Tendo como ponto de partida, para o entendimento da interação como um processo contínuo, podemos pensar a relação do groove na manutenção desse processo. Como afirmam Monson (1996) e Berliner (1994), o groove é o responsável pela junção dos elementos da seção rítmica. Além disso, há a noção de que o groove fornece a solidez e coesão subjacentes para que os músicos possam interagir e improvisar livremente (MONSON, 1996). Como extensão dessa ideia e a aproximando da metodologia utilizada para as análises dessa dissertação, Michaelsen compreende a seção rítmica e, por conseguinte, o groove realizado por ela, como um alinhamento de fluxos individuais, ou seja, as linhas improvisadas, no momento da condução, pelos membros da seção rítmica, se alinham para que seja formada uma condução coesa e sólida como sustentação para o improvisador.

As construções dessas linhas são realizadas a partir de papéis pré- estabelecidos, que não são regras ou leis, mas sim ―o resultado de um acordo informal na comunidade de jazz‖ (HODSON, 2000, p, 39), que sugerem a linha de walkingbass para o baixista ou a condução característica do ride para o baterista, por exemplo, e de funções que cada membro do grupo deve realizar no momento da performance.
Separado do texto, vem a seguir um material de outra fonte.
# Oxidative phosphorylation - Nocardiopsis sp. LDBS0036
KEGG pathway nocb00190
Organism: Nocardiopsis sp. LDBS0036 (Prokaryotes > Bacteria > Actinomycetota > Nocardiopsis)
Only part of this genome's gene assignments is listed here.
Class: Metabolism > Energy metabolism

## Reactions
* Succinate + Quinone => Fumarate + Hydroquinone. Quinone + Succinate <=> Hydroquinone + Fumarate (R02164, EC 1.3.5.1). Catalysed by succinate dehydrogenase flavoprotein subunit: UIS43_13295, UIS43_13315; succinate dehydrogenase iron-sulfur subunit: UIS43_13290, UIS43_13320.
* Ubiquinone + NADH + H+ => Ubiquinol + NAD+. Ubiquinone + NADH + H+ + 4 H+ <=> Ubiquinol + NAD+ + 4 H+ (R11945, EC 7.1.1.2). Catalysed by NADH-quinone oxidoreductase subunit A: UIS43_20865; NADH-quinone oxidoreductase subunit B: UIS43_20870; NADH-quinone oxidoreductase subunit C: UIS43_20875; NADH-quinone oxidoreductase subunit D: UIS43_20880; NADH-quinone oxidoreductase subunit E: nuoE (UIS43_20885); NADH-quinone oxidoreductase subunit F: UIS43_14235, nuoF (UIS43_20890); NADH-quinone oxidoreductase subunit G: UIS43_20895; NADH-quinone oxidoreductase subunit H: nuoH (UIS43_20900); NADH-quinone oxidoreductase subunit I: nuoI (UIS43_20905); NADH-quinone oxidoreductase subunit J: UIS43_20910; NADH-quinone oxidoreductase subunit K: nuoK (UIS43_20915); NADH-quinone oxidoreductase subunit L: nuoL (UIS43_20920); NADH-quinone oxidoreductase subunit M: UIS43_20925; NADH-quinone oxidoreductase subunit N: nuoN (UIS43_20930).

## Other genes on the map
* UIS43_11685: cytochrome ubiquinol oxidase subunit I [K00425; EC 7.1.1.7]
* UIS43_22560: cytochrome ubiquinol oxidase subunit I [K00425; EC 7.1.1.7]
* UIS43_11690: cytochrome d ubiquinol oxidase subunit II [K00426; EC 7.1.1.7]
* cydB (UIS43_22555): (GenBank) cytochrome d ubiquinol oxidase subunit II [K00426; EC 7.1.1.7]
* UIS43_21715: RNA degradosome polyphosphate kinase [K00937; EC 2.7.4.1]
* UIS43_20430: inorganic diphosphatase [K01507; EC 3.6.1.1]
* atpB (UIS43_23215): F-type H+-transporting ATPase subunit a [K02108]
* atpF (UIS43_23225): F-type H+-transporting ATPase subunit b [K02109]
* atpE (UIS43_23220): F-type H+-transporting ATPase subunit c [K02110]
* atpA (UIS43_23235): (GenBank) F0F1 ATP synthase subunit alpha [K02111; EC 7.1.2.2, 7.2.2.1]
* atpD (UIS43_23245): (GenBank) F0F1 ATP synthase subunit beta [K02112; EC 7.1.2.2, 7.2.2.1]
* UIS43_08515: heme o synthase [K02257; EC 2.5.1.141]
* UIS43_08505: COX15/CtaA family protein [K02259; EC 1.17.99.9]
* ctaD (UIS43_03335): (GenBank) cytochrome c oxidase subunit I [K02274; EC 7.1.1.9]
* ctaD (UIS43_09390): (GenBank) cytochrome c oxidase subunit I [K02274; EC 7.1.1.9]
* coxB (UIS43_09395): (GenBank) cytochrome c oxidase subunit II [K02275; EC 7.1.1.9]
* UIS43_09300: heme-copper oxidase subunit III [K02276; EC 7.1.1.9]
* UIS43_09320: heme-copper oxidase subunit III [K02276; EC 7.1.1.9]
* UIS43_00365: FAD-dependent oxidoreductase [K03885; EC 1.6.5.9]
* UIS43_09905: FAD-dependent oxidoreductase [K03885; EC 1.6.5.9]
* UIS43_21910: NAD(P)/FAD-dependent oxidoreductase [K03885; EC 1.6.5.9]
* UIS43_09295: cytochrome c [K03889; EC 7.1.1.8]
* UIS43_09315: cytochrome c [K03889; EC 7.1.1.8]
* UIS43_09290: Rieske 2Fe-2S domain-containing protein [K03890; EC 7.1.1.8]
* UIS43_09310: Rieske 2Fe-2S domain-containing protein [K03890; EC 7.1.1.8]
* UIS43_09285: cytochrome bc complex cytochrome b subunit [K03891; EC 7.1.1.8]
* UIS43_09305: cytochrome bc complex cytochrome b subunit [K03891; EC 7.1.1.8]
* UIS43_09385: cytochrome c oxidase subunit 4 [K27109; EC 7.1.1.9]

## Modules complete in this genome
* NADH:quinone oxidoreductase, prokaryotes (M00144)
* Cytochrome bc1 complex respiratory unit (M00151)
* Cytochrome c oxidase, prokaryotes (M00155)
* F-type ATPase, prokaryotes and chloroplasts (M00157)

Porém, para alguns autores, com os quais este trabalho se alinha, esses papéis e essas funções são ajustadas na e pela performance. Monson (1996) entende esses papéis como interdependentes e

flexíveis, Hodson (2000), na mesma linha, afirma que esses papéis além de flexíveis, necessitam ser negociados na performance.

Esse diálogo que ocorre entre solista e seção rítmica, e também, entre os membros da seção rítmica, levou autores a compreender essas negociações como próximas à conversação, ou que contém elementos análogos à conversa. Berliner (1994) encontra nas entrevistas que realizou com vários músicos da comunidade do jazz, principalmente em Nova Iorque, a recorrência de uma metáfora da conversação, em que os músicos, ao explicarem suas práticas e concepções no momento de improvisar ou acompanhar um improvisador, remetem à ideia de uma conversa, ou um diálogo entre seus pares.

Para explicar uma interação ocorrida em uma performance, Hodson (2000) argumenta que essa pode ser comparada a uma conversa, pois um músico sugere um tema (a ser conversado) e um outro responde a este tema, e complementa que para que exista essa conversa e, por conseguinte a metáfora da conversação na performance do jazz, a comunicação tem que fluir em ambos os sentidos (HODSON, 2000). Essa atitude responsiva, tão cara à interação, é valorada por Monson (1996) como a representação afro-americana no jazz e sua aproximação e analogia com a conversa são importantes para a construção desse conceito de interação aqui abordado. Apesar desse paralelo à conversação ser encontrado na literatura, e posto como alusivo à interação musical, ressalvo que é apenas uma metáfora, não representando a interação em si, que, por estar no âmbito musical, e, por conseguinte, artístico, opera por meios distintos da comunicação.

Isso posto, o conceito que norteou a dissertação como um todo, e as análises em específico, compreende a interação como um processo contínuo e responsável pela geração e desenvolvimento da performance improvisada. Interação que se manifesta, com grande potência, na possibilidade de influenciar e alterar fluxos em tempo real, quando ocorre engajamento de todos e escuta ativa para que a negociação se faça presente.